(3R)-3-Hydroxyacyl-[acyl-carrier protein] <=> trans-2,3-Dehydroacyl-[acyl-carrier protein]. (3R)-3-Hydroxyacyl-[acyl-carrier protein] <=> trans-2,3-Dehydroacyl-[acyl-carrier protein] + H2O (R10208, EC 4.2.1.59). Catalysed by 3-hydroxyacyl-[acyl-carrier-protein] dehydratase: LX00_10825.
UDP-N-acetylmuramoyl-L-alanine <=> UDP-N-acetylmuramoyl-L-alanyl-D-glutamate. ATP + UDP-N-acetylmuramoyl-L-alanine + D-Glutamate <=> ADP + Orthophosphate + UDP-N-acetylmuramoyl-L-alanyl-D-glutamate (R02783, EC 6.3.2.9). Catalysed by UDP-N-acetylmuramoylalanine--D-glutamate ligase: murD (LX00_01320).
UDP-N-acetylmuramoyl-L-alanyl-gamma-D-glutamyl-L-lysine <=> UDPMurNAc(oyl-L-Ala-D-gamma-Glu-L-Lys-D-Ala-D-Ala). ATP + UDP-N-acetylmuramoyl-L-alanyl-gamma-D-glutamyl-L-lysine + D-Alanyl-D-alanine <=> ADP + Orthophosphate + UDPMurNAc(oyl-L-Ala-D-gamma-Glu-L-Lys-D-Ala-D-Ala) (R04573, EC 6.3.2.10). Catalysed by UDP-N-acetylmuramoyl-tripeptide--D-alanyl-D-alanine ligase: LX00_17165.
UDPMurNAc(oyl-L-Ala-D-gamma-Glu-L-Lys-D-Ala-D-Ala) <=> MurAc(oyl-L-Ala-D-gamma-Glu-L-Lys-D-Ala-D-Ala)-diphospho-undecaprenol. UDPMurNAc(oyl-L-Ala-D-gamma-Glu-L-Lys-D-Ala-D-Ala) + di-trans,poly-cis-Undecaprenyl phosphate <=> UMP + MurAc(oyl-L-Ala-D-gamma-Glu-L-Lys-D-Ala-D-Ala)-diphospho-undecaprenol (R05629, EC 2.7.8.13). Catalysed by phospho-N-acetylmuramoyl-pentapeptide-transferase: LX00_17160.
MurAc(oyl-L-Ala-D-gamma-Glu-L-Lys-D-Ala-D-Ala)-diphospho-undecaprenol <=> Undecaprenyl-diphospho-N-acetylmuramoyl-(N-acetylglucosamine)-L-alanyl-gamma-D-glutamyl-L-lysyl-D-alanyl-D-alanine. MurAc(oyl-L-Ala-D-gamma-Glu-L-Lys-D-Ala-D-Ala)-diphospho-undecaprenol + UDP-N-acetyl-alpha-D-glucosamine <=> Undecaprenyl-diphospho-N-acetylmuramoyl-(N-acetylglucosamine)-L-alanyl-gamma-D-glutamyl-L-lysyl-D-alanyl-D-alanine + UDP (R05662, EC 2.4.1.227). Catalysed by UDP-N-acetylglucosamine--N-acetylmuramyl-(pentapeptide) pyrophosphoryl-undecaprenol N-acetylglucosamine transferase: murG.
XTP <=> Xanthosine 5'-phosphate. XTP + H2O <=> Xanthosine 5'-phosphate + Diphosphate (R02720, EC 3.6.1.66). Catalysed by XTP/dITP diphosphohydrolase: LX00_02435.
Pantetheine <=> Pantetheine 4'-phosphate. ATP + Pantetheine <=> ADP + Pantetheine 4'-phosphate (R02971, EC 2.7.1.33). Catalysed by type III pantothenate kinase: LX00_03695.
UDP-N-acetylmuramoyl-L-alanine <=> UDP-N-acetylmuramate. ATP + UDP-N-acetylmuramate + L-Alanine <=> ADP + Orthophosphate + UDP-N-acetylmuramoyl-L-alanine (R03193, EC 6.3.2.8). Catalysed by UDP-N-acetylmuramate--alanine ligase: murC (LX00_18025).
2-Carboxy-2,5-dihydro-5-oxofuran-2-acetate <=> 3-Carboxy-cis,cis-muconate (R03307, EC 5.5.1.2). Catalysed by 3-carboxy-cis,cis-muconate cycloisomerase: LX00_10120.
3-Carboxy-cis,cis-muconate <=> 3,4-Dihydroxybenzoate. 3,4-Dihydroxybenzoate + Oxygen <=> 3-Carboxy-cis,cis-muconate (R01631, EC 1.13.11.3). Catalysed by protocatechuate 3,4-dioxygenase, alpha subunit: LX00_10095; protocatechuate 3,4-dioxygenase, beta subunit: LX00_10100.
2-Carboxy-2,5-dihydro-5-oxofuran-2-acetate <=> 2-Oxo-2,3-dihydrofuran-5-acetate. 2-Carboxy-2,5-dihydro-5-oxofuran-2-acetate <=> 2-Oxo-2,3-dihydrofuran-5-acetate + CO2 (R03470, EC 4.1.1.44). Catalysed by 4-carboxymuconolactone decarboxylase: LX00_06760, LX00_09645, LX00_10105, LX00_12605.
3'-AMP <=> Adenosine. 3'-AMP + H2O <=> Adenosine + Orthophosphate (R01562, EC 3.1.3.6). Catalysed by 5'/3'-nucleotidase: LX00_13290.
3'-UMP <=> Uridine. 3'-UMP + H2O <=> Uridine + Orthophosphate (R01877, EC 3.1.3.6). Catalysed by 5'/3'-nucleotidase: LX00_13290.
Carbamate <=> Carbamoyl phosphate. ATP + Carbamate <=> ADP + Carbamoyl phosphate (R01395, EC 6.3.5.5). Catalysed by carbamoyl-phosphate synthase large subunit: carB; carbamoyl-phosphate synthase small subunit: LX00_14435.
L-Selenocysteine <=> L-Alanine + Hydrogen selenide. L-Selenocysteine + Reduced acceptor <=> Hydrogen selenide + L-Alanine + Acceptor (R03599, EC 4.4.1.16). Catalysed by cysteine desulfurase / selenocysteine lyase: LX00_07140.
Linoleate <=> Phosphatidylcholine. Phosphatidylcholine + H2O <=> 1-Acyl-sn-glycero-3-phosphocholine + Linoleate (R07064, EC 3.1.1.4). Catalysed by phospholipase A1/A2: LX00_10270.
Glutaminyl-tRNA <=> L-Glutamine. ATP + L-Glutamine + tRNA(Gln) <=> AMP + Diphosphate + Glutaminyl-tRNA (R03652, EC 6.1.1.18). Catalysed by glutaminyl-tRNA synthetase: LX00_11410.
Aminoacetone <=> Methylglyoxal. Aminoacetone + H2O + Oxygen <=> Methylglyoxal + Ammonia + Hydrogen peroxide (R02529, EC 1.4.3.21). Catalysed by primary-amine oxidase: tynA.
Phylloquinone <=> Phylloquinol. Phylloquinone + NADH + H+ <=> Phylloquinol + NAD+ (R03816, EC 1.6.5.2). Catalysed by NAD(P)H dehydrogenase (quinone): LX00_15160; NAD(P)H dehydrogenase (quinone): LX00_03930, LX00_14610, LX00_16280.
Glutaminyl-tRNA <=> L-Glutamyl-tRNA(Gln). Glutaminyl-tRNA + L-Glutamate + Orthophosphate + ADP <=> L-Glutamyl-tRNA(Gln) + L-Glutamine + ATP + H2O (R03905, EC 6.3.5.7). Catalysed by aspartyl-tRNA(Asn)/glutamyl-tRNA(Gln) amidotransferase subunit A: LX00_15220; aspartyl-tRNA(Asn)/glutamyl-tRNA(Gln) amidotransferase subunit B: gatB (LX00_15225); aspartyl-tRNA(Asn)/glutamyl-tRNA(Gln) amidotransferase subunit C: LX00_15215.
3'-CMP <=> Cytidine. 3'-CMP + H2O <=> Cytidine + Orthophosphate (R02370, EC 3.1.3.6). Catalysed by 5'/3'-nucleotidase: LX00_13290.
3-Hydroxyisovaleryl-CoA <=> 3-Methylcrotonyl-CoA. 3-Hydroxyisovaleryl-CoA <=> 3-Methylcrotonyl-CoA + H2O (R04137, EC 4.2.1.17). Catalysed by enoyl-CoA hydratase: LX00_00700, LX00_06635, LX00_06890; 3-hydroxyacyl-CoA dehydrogenase / enoyl-CoA hydratase / 3-hydroxybutyryl-CoA epimerase: LX00_15585; 3-hydroxyacyl-CoA dehydrogenase / enoyl-CoA hydratase / 3-hydroxybutyryl-CoA epimerase / enoyl-CoA isomerase: fadB.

━━━━━━

**Your objective:** All lines from the beginning of the listing through the one with "<=> UDPMurNAc(oyl-L-Ala-D-gamma-Glu-L-Lys-D-Ala-D-Ala). ATP" are to be restated word for word, and only those.

**Task answer:**
(3R)-3-Hydroxyacyl-[acyl-carrier protein] <=> trans-2,3-Dehydroacyl-[acyl-carrier protein]. (3R)-3-Hydroxyacyl-[acyl-carrier protein] <=> trans-2,3-Dehydroacyl-[acyl-carrier protein] + H2O (R10208, EC 4.2.1.59). Catalysed by 3-hydroxyacyl-[acyl-carrier-protein] dehydratase: LX00_10825.
UDP-N-acetylmuramoyl-L-alanine <=> UDP-N-acetylmuramoyl-L-alanyl-D-glutamate. ATP + UDP-N-acetylmuramoyl-L-alanine + D-Glutamate <=> ADP + Orthophosphate + UDP-N-acetylmuramoyl-L-alanyl-D-glutamate (R02783, EC 6.3.2.9). Catalysed by UDP-N-acetylmuramoylalanine--D-glutamate ligase: murD (LX00_01320).
UDP-N-acetylmuramoyl-L-alanyl-gamma-D-glutamyl-L-lysine <=> UDPMurNAc(oyl-L-Ala-D-gamma-Glu-L-Lys-D-Ala-D-Ala). ATP + UDP-N-acetylmuramoyl-L-alanyl-gamma-D-glutamyl-L-lysine + D-Alanyl-D-alanine <=> ADP + Orthophosphate + UDPMurNAc(oyl-L-Ala-D-gamma-Glu-L-Lys-D-Ala-D-Ala) (R04573, EC 6.3.2.10). Catalysed by UDP-N-acetylmuramoyl-tripeptide--D-alanyl-D-alanine ligase: LX00_17165.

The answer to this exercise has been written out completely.